oligopeptide-transporting ATPase | H2O [cytosol] + ATP [cytosol] + Gly-Gln [extracellular space] => ADP [cytosol] + Phosphate [cytosol] + H+ [cytosol] + Gly-Gln [cytosol] | several | 3.6.3.23, 3.A.1.5.- | (MARME_RS20860 and MARME_RS14380 and MARME_RS04060) or MARME_RS20850 or MARME_RS20855 or (MARME_RS04040 and MARME_RS19000 and MARME_RS14360) or (MARME_RS21715 and MARME_RS21710 and MARME_RS00725 and MARME_RS20840) | -
iron (III) dicitrate transport via ABC system | H2O [cytosol] + ATP [cytosol] + 2 Citrate [extracellular space] + fe3 [extracellular space] => ADP [cytosol] + Phosphate [cytosol] + H+ [cytosol] + 2 Citrate [cytosol] + fe3 [cytosol] | several | - | MARME_RS07195 or (MARME_RS01950 and MARME_RS07205 and MARME_RS01945 and MARME_RS06540) or (MARME_RS07210 and MARME_RS06545) | -
D-alanine transport via proton symport | H+ [extracellular space] + D-Alanine [extracellular space] <=> H+ [cytosol] + D-Alanine [cytosol] | several | 2.A.3.1.- | MARME_RS06680 | -
cytosine transport in via proton symport | H+ [extracellular space] + Cytosine [extracellular space] <=> H+ [cytosol] + Cytosine [cytosol] | several | - | MARME_RS06465 | -
Mg2+-importing ATPase | H2O [cytosol] + ATP [cytosol] + Mg [extracellular space] => ADP [cytosol] + Phosphate [cytosol] + H+ [cytosol] + Mg [cytosol] | several | 3.6.3.2, 7.2.2.m | - | -
Na+/malate symporter | L-Malate [extracellular space] + Na+ [extracellular space] <=> L-Malate [cytosol] + Na+ [cytosol] | several | - | MARME_RS01925 | -
Maltose permease MAL31 | H+ [extracellular space] + L-Malate [extracellular space] <=> H+ [cytosol] + L-Malate [cytosol] | several | 2.A.56.-.- | MARME_RS01925 | -
monosaccharide-transporting ATPase | H2O [cytosol] + ATP [cytosol] + Thyminose [extracellular space] => ADP [cytosol] + Phosphate [cytosol] + H+ [cytosol] + Thyminose [cytosol] | several | 3.6.3.17 | MARME_RS08180 and MARME_RS08170 and MARME_RS08175 | -
Inorganic phosphate transporter | Phosphate [cytosol] + H+ [cytosol] => Phosphate [extracellular space] + H+ [extracellular space] | several | 2.A.20.-.- | MARME_RS06690 | -
Gly-Try ABC transporters | H2O [cytosol] + ATP [cytosol] + Gly-Tyr [extracellular space] => ADP [cytosol] + Phosphate [cytosol] + H+ [cytosol] + Gly-Tyr [cytosol] | several | 3.A.1.5.- | (MARME_RS04060 and MARME_RS14380 and MARME_RS20860) or MARME_RS20850 or MARME_RS20855 or (MARME_RS04040 and MARME_RS19000 and MARME_RS14360) or (MARME_RS21710 and MARME_RS00725 and MARME_RS21715 and MARME_RS20840) | -
Proton sodium antiport | H+ [cytosol] + Na+ [extracellular space] <=> H+ [extracellular space] + Na+ [cytosol] | several | - | MARME_RS06065 | -
Tetradecanoate transport via proton symport | H+ [extracellular space] + Myristic acid [extracellular space] <=> H+ [cytosol] + Myristic acid [cytosol] | several | - | MARME_RS07980 | -
chlorideion transport out via diffusion | Cl- [cytosol] <=> Cl- [extracellular space] | several | - | MARME_RS16060 | -
Transport of a-ketoglutarate, extracellular | 2-Oxoglutarate [extracellular space] + H+ [extracellular space] <=> 2-Oxoglutarate [cytosol] + H+ [cytosol] | several | 2.A.1.6.- | MARME_RS01925 | -
oligopeptide-transporting ATPase | H2O [cytosol] + ATP [cytosol] + Ala-Leu [extracellular space] => ADP [cytosol] + Phosphate [cytosol] + H+ [cytosol] + Ala-Leu [cytosol] | several | 3.6.3.23, 3.A.1.5.- | (MARME_RS04060 and MARME_RS14380 and MARME_RS20860) or MARME_RS20850 or MARME_RS20855 or (MARME_RS04040 and MARME_RS19000 and MARME_RS14360) or (MARME_RS00725 and MARME_RS21710 and MARME_RS21715 and MARME_RS20840) | -
oligopeptide-transporting ATPase | H2O [cytosol] + ATP [cytosol] + gly-asp-L [extracellular space] => ADP [cytosol] + Phosphate [cytosol] + H+ [cytosol] + gly-asp-L [cytosol] | several | 3.6.3.23 | (MARME_RS20860 and MARME_RS14380 and MARME_RS04060) or MARME_RS20850 or MARME_RS20855 or (MARME_RS04040 and MARME_RS19000 and MARME_RS14360) or (MARME_RS00725 and MARME_RS21710 and MARME_RS21715 and MARME_RS20840) | -
Fe(III)dicitrate-ABC transport | H2O [cytosol] + ATP [cytosol] + Fe(III)dicitrate [extracellular space] => ADP [cytosol] + Phosphate [cytosol] + H+ [cytosol] + Fe(III)dicitrate [cytosol] | several | 3.6.3.34, 7.2.2.r | MARME_RS06540 and MARME_RS01950 and MARME_RS07205 and MARME_RS07195 and MARME_RS01945 | -
Dipeptide transport via ABC system (gly-pro-L) | H2O [cytosol] + ATP [cytosol] + gly-pro-L [extracellular space] => ADP [cytosol] + Phosphate [cytosol] + H+ [cytosol] + gly-pro-L [cytosol] | several | 3.A.1.5.- | (MARME_RS04060 and MARME_RS14380 and MARME_RS20860) or MARME_RS20850 or MARME_RS20855 or (MARME_RS04040 and MARME_RS19000 and MARME_RS14360) or (MARME_RS00725 and MARME_RS21710 and MARME_RS21715 and MARME_RS20840) | -
sulfate transport in via proton symport | Sulfate [extracellular space] + H+ [extracellular space] <=> Sulfate [cytosol] + H+ [cytosol] | several | 2.A.53.-.- | MARME_RS10045 and MARME_RS12445 and MARME_RS19695 | -
D-ribose transport out via ABC system | H2O [cytosol] + ATP [cytosol] + D-Ribose [cytosol] => ADP [cytosol] + Phosphate [cytosol] + H+ [cytosol] + D-Ribose [extracellular space] | several | 3.A.1.2.- | MARME_RS08180 and MARME_RS08170 and MARME_RS08175 | -
Gly-Leu ABC transporters | H2O [cytosol] + ATP [cytosol] + Gly-Leu [extracellular space] => ADP [cytosol] + Phosphate [cytosol] + H+ [cytosol] + Gly-Leu [cytosol] | several | 3.A.1.5.- | (MARME_RS04060 and MARME_RS14380 and MARME_RS20860) or MARME_RS20850 or MARME_RS20855 or (MARME_RS04040 and MARME_RS19000 and MARME_RS14360) or (MARME_RS21715 and MARME_RS21710 and MARME_RS00725 and MARME_RS20840) | -
O2 transport via diffusion | O2 [extracellular space] <=> O2 [cytosol] | several | - | - | -
choline transport via proton symport | H+ [extracellular space] + Choline [extracellular space] <=> H+ [cytosol] + Choline [cytosol] | several | - | MARME_RS20275 and MARME_RS11825 | -
Dipeptide transport via ABC system (gly-glu) | H2O [cytosol] + ATP [cytosol] + gly-glu-L [extracellular space] => ADP [cytosol] + Phosphate [cytosol] + H+ [cytosol] + gly-glu-L [cytosol] | several | - | (MARME_RS04060 and MARME_RS14380 and MARME_RS20860) or MARME_RS20850 or MARME_RS20855 or (MARME_RS04040 and MARME_RS19000 and MARME_RS14360) or (MARME_RS21710 and MARME_RS00725 and MARME_RS21715 and MARME_RS20840) | -
oligopeptide-transporting ATPase | H2O [cytosol] + ATP [cytosol] + Ala-Gln [extracellular space] => ADP [cytosol] + Phosphate [cytosol] + H+ [cytosol] + Ala-Gln [cytosol] | several | 3.6.3.23, 3.A.1.5.- | (MARME_RS04060 and MARME_RS14380 and MARME_RS20860) or MARME_RS20850 or MARME_RS20855 or (MARME_RS04040 and MARME_RS19000 and MARME_RS14360) or (MARME_RS00725 and MARME_RS21710 and MARME_RS21715 and MARME_RS20840) | -
Dipeptide transport via ABC system (met-ala) | H2O [cytosol] + ATP [cytosol] + met-L-ala-L [extracellular space] => ADP [cytosol] + Phosphate [cytosol] + H+ [cytosol] + met-L-ala-L [cytosol] | several | 3.A.1.5.- | (MARME_RS04060 and MARME_RS14380 and MARME_RS20860) or MARME_RS20850 or MARME_RS20855 or (MARME_RS04040 and MARME_RS19000 and MARME_RS14360) or (MARME_RS00725 and MARME_RS21710 and MARME_RS21715 and MARME_RS20840) | -
Dipeptide transport via ABC system (gly-asn) | H2O [cytosol] + ATP [cytosol] + gly-asn-L [extracellular space] => ADP [cytosol] + Phosphate [cytosol] + H+ [cytosol] + gly-asn-L [cytosol] | several | 3.A.1.5.- | (MARME_RS04060 and MARME_RS14380 and MARME_RS20860) or MARME_RS20850 or MARME_RS20855 or (MARME_RS04040 and MARME_RS19000 and MARME_RS14360) or (MARME_RS00725 and MARME_RS21710 and MARME_RS21715 and MARME_RS20840) | -
Octadecanoate transport via proton symport | H+ [extracellular space] + ocdca [extracellular space] <=> H+ [cytosol] + ocdca [cytosol] | several | - | MARME_RS07980 | -
oligopeptide-transporting ATPase | H2O [cytosol] + ATP [cytosol] + Ala-His [extracellular space] => ADP [cytosol] + Phosphate [cytosol] + H+ [cytosol] + Ala-His [cytosol] | several | 3.6.3.23, 3.A.1.5.- | (MARME_RS20860 and MARME_RS14380 and MARME_RS04060) or MARME_RS20850 or MARME_RS20855 or (MARME_RS04040 and MARME_RS19000 and MARME_RS14360) or (MARME_RS00725 and MARME_RS21710 and MARME_RS21715 and MARME_RS20840) | -
Myo-inositol transporter 1 | H+ [extracellular space] + L-Inositol [extracellular space] <=> H+ [cytosol] + L-Inositol [cytosol] | several | - | MARME_RS15595 | -
CO2 transporter via diffusion | CO2 [extracellular space] <=> CO2 [cytosol] | several | - | - | -
cobalt transport in/out via permease (no H+) | Co2+ [extracellular space] => Co2+ [cytosol] | several | - | - | -
transport of 4-hydroxybenzyl alcohol [extraorganism-cytosol](passive) | 4-Hydroxy-benzylalcohol [cytosol] => 4-Hydroxy-benzylalcohol [extracellular space] | several | - | - | -
Copper transport via ABC system | H2O [cytosol] + ATP [cytosol] + Cu2+ [extracellular space] => ADP [cytosol] + Phosphate [cytosol] + Cu2+ [cytosol] + H+ [cytosol] | several | - | MARME_RS11185 | -
Copper-transporting ATPase | H2O [cytosol] + ATP [cytosol] + Cu2+ [cytosol] => ADP [cytosol] + Phosphate [cytosol] + Cu2+ [extracellular space] + H+ [cytosol] | several | 3.6.3.-, 3.6.3.4, 3.A.3.-.- | MARME_RS11185 | -

Subsystem: Transport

········

#### Task description
Everything from the line containing "choline transport via" through the line containing "Dipeptide transport via ABC system (gly-glu)" in the material above should be retyped exactly, both ends included, and nothing more.

#### Result for this exercise
choline transport via proton symport | H+ [extracellular space] + Choline [extracellular space] <=> H+ [cytosol] + Choline [cytosol] | several | - | MARME_RS20275 and MARME_RS11825 | -
Dipeptide transport via ABC system (gly-glu) | H2O [cytosol] + ATP [cytosol] + gly-glu-L [extracellular space] => ADP [cytosol] + Phosphate [cytosol] + H+ [cytosol] + gly-glu-L [cytosol] | several | - | (MARME_RS04060 and MARME_RS14380 and MARME_RS20860) or MARME_RS20850 or MARME_RS20855 or (MARME_RS04040 and MARME_RS19000 and MARME_RS14360) or (MARME_RS21710 and MARME_RS00725 and MARME_RS21715 and MARME_RS20840) | -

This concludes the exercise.